Methionine Metabolism in Yarrowia lipolytica CLIB122
Subsystem of Model Exported from COBRA Toolbox (Ampholyt/ppa-yli-comparison), a genome-scale metabolic model of Yarrowia lipolytica CLIB122. It holds 16 reactions and 13 genes.

1. cystathione b lyase peroxisomal (CYSTLp), EC 4.4.1.8
   H2O + L_Cystathionine → L_Homocysteine + Ammonium + Pyruvate  (peroxisome)
   Genes: COBRAProtein233 [YALI0D00605g]

2. homoserine O trans acetylase (HSERTA), EC 2.3.1.31
   Acetyl_CoA + L_Homoserine ⇌ Coenzyme_A + O Acetyl L homoserine  (cytoplasm)
   Genes: COBRAProtein228 [YALI0C24233g] and COBRAProtein347 [YALI0E00836g]

3. O acetylhomoserine thiol lyase (AHSERL), EC 2.5.1.49
   O Acetyl L homoserine + Methanethiol → H + Acetate + L_Methionine  (cytoplasm)
   Genes: COBRAProtein334 [YALI0D25168g]

4. methionine adenosyltransferase (METAT), EC 2.5.1.6
   H2O + ATP + L_Methionine → Phosphate + Diphosphate + S Adenosyl L methionine  (cytoplasm)
   Genes: COBRAProtein107 [YALI0B14509g]

5. diphthine synthase (DIPS), EC 2.1.1.98
   S Adenosyl L methionine + 2 3 Carboxy 3 aminopropyl L histidine → H + S Adenosyl L homocysteine + 2 3 Carboxy 3 methylammonio propyl L histidine  (cytoplasm)
   Genes: COBRAProtein582 [YALI0F17138g]

6. adenosylhomocysteinase (AHCi), EC 3.3.1.1
   H2O + S Adenosyl L homocysteine → Adenosine + L_Homocysteine  (cytoplasm)
   Genes: COBRAProtein566 [YALI0F11759g]

7. 5 methyltetrahydropteroyltriglutamate homocysteine S methyltransferase (MHPGLUT), EC 2.1.1.14
   L_Homocysteine + 5 Methyltetrahydropteroyltri L glutamate → L_Methionine + Tetrahydropteroyltri L glutamate  (cytoplasm)
   Genes: COBRAProtein396 [YALI0E12683g]

8. Methionyl tRNA synthetase (METTRS), EC 6.1.1.10
   ATP + L_Methionine + tRNA Met → AMP + Diphosphate + L Methionyl tRNA Met  (cytoplasm)
   Genes: COBRAProtein247 [YALI0D03619g] and COBRAProtein631 [YALI0F29843g]

9. methionine synthase (METS), EC 2.1.1.13
   5_Methyltetrahydrofolate + L_Homocysteine → H + L_Methionine + 5 6 7 8 Tetrahydrofolate  (cytoplasm)
   Genes: COBRAProtein396 [YALI0E12683g]

10. O acetylhomoserine thiol lyase (AHSERL2), EC 2.5.1.49
   O Acetyl L homoserine + Hydrogen_sulfide → H + Acetate + L_Homocysteine  (cytoplasm)
   Genes: COBRAProtein334 [YALI0D25168g]

11. metb1 (METB1), EC 2.5.1.48
   O Acetyl L homoserine + L_Cysteine → H + Acetate + L_Cystathionine  (cytoplasm)
   Genes: COBRAProtein302 [YALI0D17402g]

12. cystathionine g lyase (CYSTGL), EC 4.4.1.1
   H2O + L_Cystathionine → Ammonium + L_Cysteine + 2_Oxobutanoate  (cytoplasm)
   Genes: COBRAProtein538 [YALI0F05874g]

13. O succinylhomoserine lyase elimination reversible (SHSL4r), EC 2.5.1.48, 4.2.99.9, 4.3.1
   H2O + O Succinyl L homoserine ⇌ H + Ammonium + 2_Oxobutanoate + Succinate  (cytoplasm)
   Genes: COBRAProtein218 [YALI0C22088g] or COBRAProtein302 [YALI0D17402g]

14. O succinylhomoserine lyase L cysteine (SHSL1), EC 2.5.1.48
   L_Cysteine + O Succinyl L homoserine → H + L_Cystathionine + Succinate  (cytoplasm)
   Genes: COBRAProtein218 [YALI0C22088g] or COBRAProtein302 [YALI0D17402g]

15. cystathionine b lyase (CYSTL), EC 4.4.1.8
   H2O + L_Cystathionine → Pyruvate + L_Homocysteine + Ammonium  (cytoplasm)
   Genes: COBRAProtein233 [YALI0D00605g]

16. methionyl tRNA synthetase mitochondrial (METTRSm), EC 6.1.1.10
   ATP + L_Methionine + tRNA Met → AMP + Diphosphate + L Methionyl tRNA Met  (mitochondrion)
   Genes: COBRAProtein247 [YALI0D03619g] and COBRAProtein631 [YALI0F29843g]

Genes: COBRAProtein566, COBRAProtein334, COBRAProtein538, COBRAProtein233, COBRAProtein582, COBRAProtein228, COBRAProtein347, COBRAProtein107, COBRAProtein302, COBRAProtein247, COBRAProtein631, COBRAProtein396, COBRAProtein218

> **Exercise objective**: In the records above, find the line containing "H2O + O Succinyl" and print it and every later line exactly, through the last one.

> **Your response**:
   H2O + O Succinyl L homoserine ⇌ H + Ammonium + 2_Oxobutanoate + Succinate  (cytoplasm)
   Genes: COBRAProtein218 [YALI0C22088g] or COBRAProtein302 [YALI0D17402g]

14. O succinylhomoserine lyase L cysteine (SHSL1), EC 2.5.1.48
   L_Cysteine + O Succinyl L homoserine → H + L_Cystathionine + Succinate  (cytoplasm)
   Genes: COBRAProtein218 [YALI0C22088g] or COBRAProtein302 [YALI0D17402g]

15. cystathionine b lyase (CYSTL), EC 4.4.1.8
   H2O + L_Cystathionine → Pyruvate + L_Homocysteine + Ammonium  (cytoplasm)
   Genes: COBRAProtein233 [YALI0D00605g]

16. methionyl tRNA synthetase mitochondrial (METTRSm), EC 6.1.1.10
   ATP + L_Methionine + tRNA Met → AMP + Diphosphate + L Methionyl tRNA Met  (mitochondrion)
   Genes: COBRAProtein247 [YALI0D03619g] and COBRAProtein631 [YALI0F29843g]

Genes: COBRAProtein566, COBRAProtein334, COBRAProtein538, COBRAProtein233, COBRAProtein582, COBRAProtein228, COBRAProtein347, COBRAProtein107, COBRAProtein302, COBRAProtein247, COBRAProtein631, COBRAProtein396, COBRAProtein218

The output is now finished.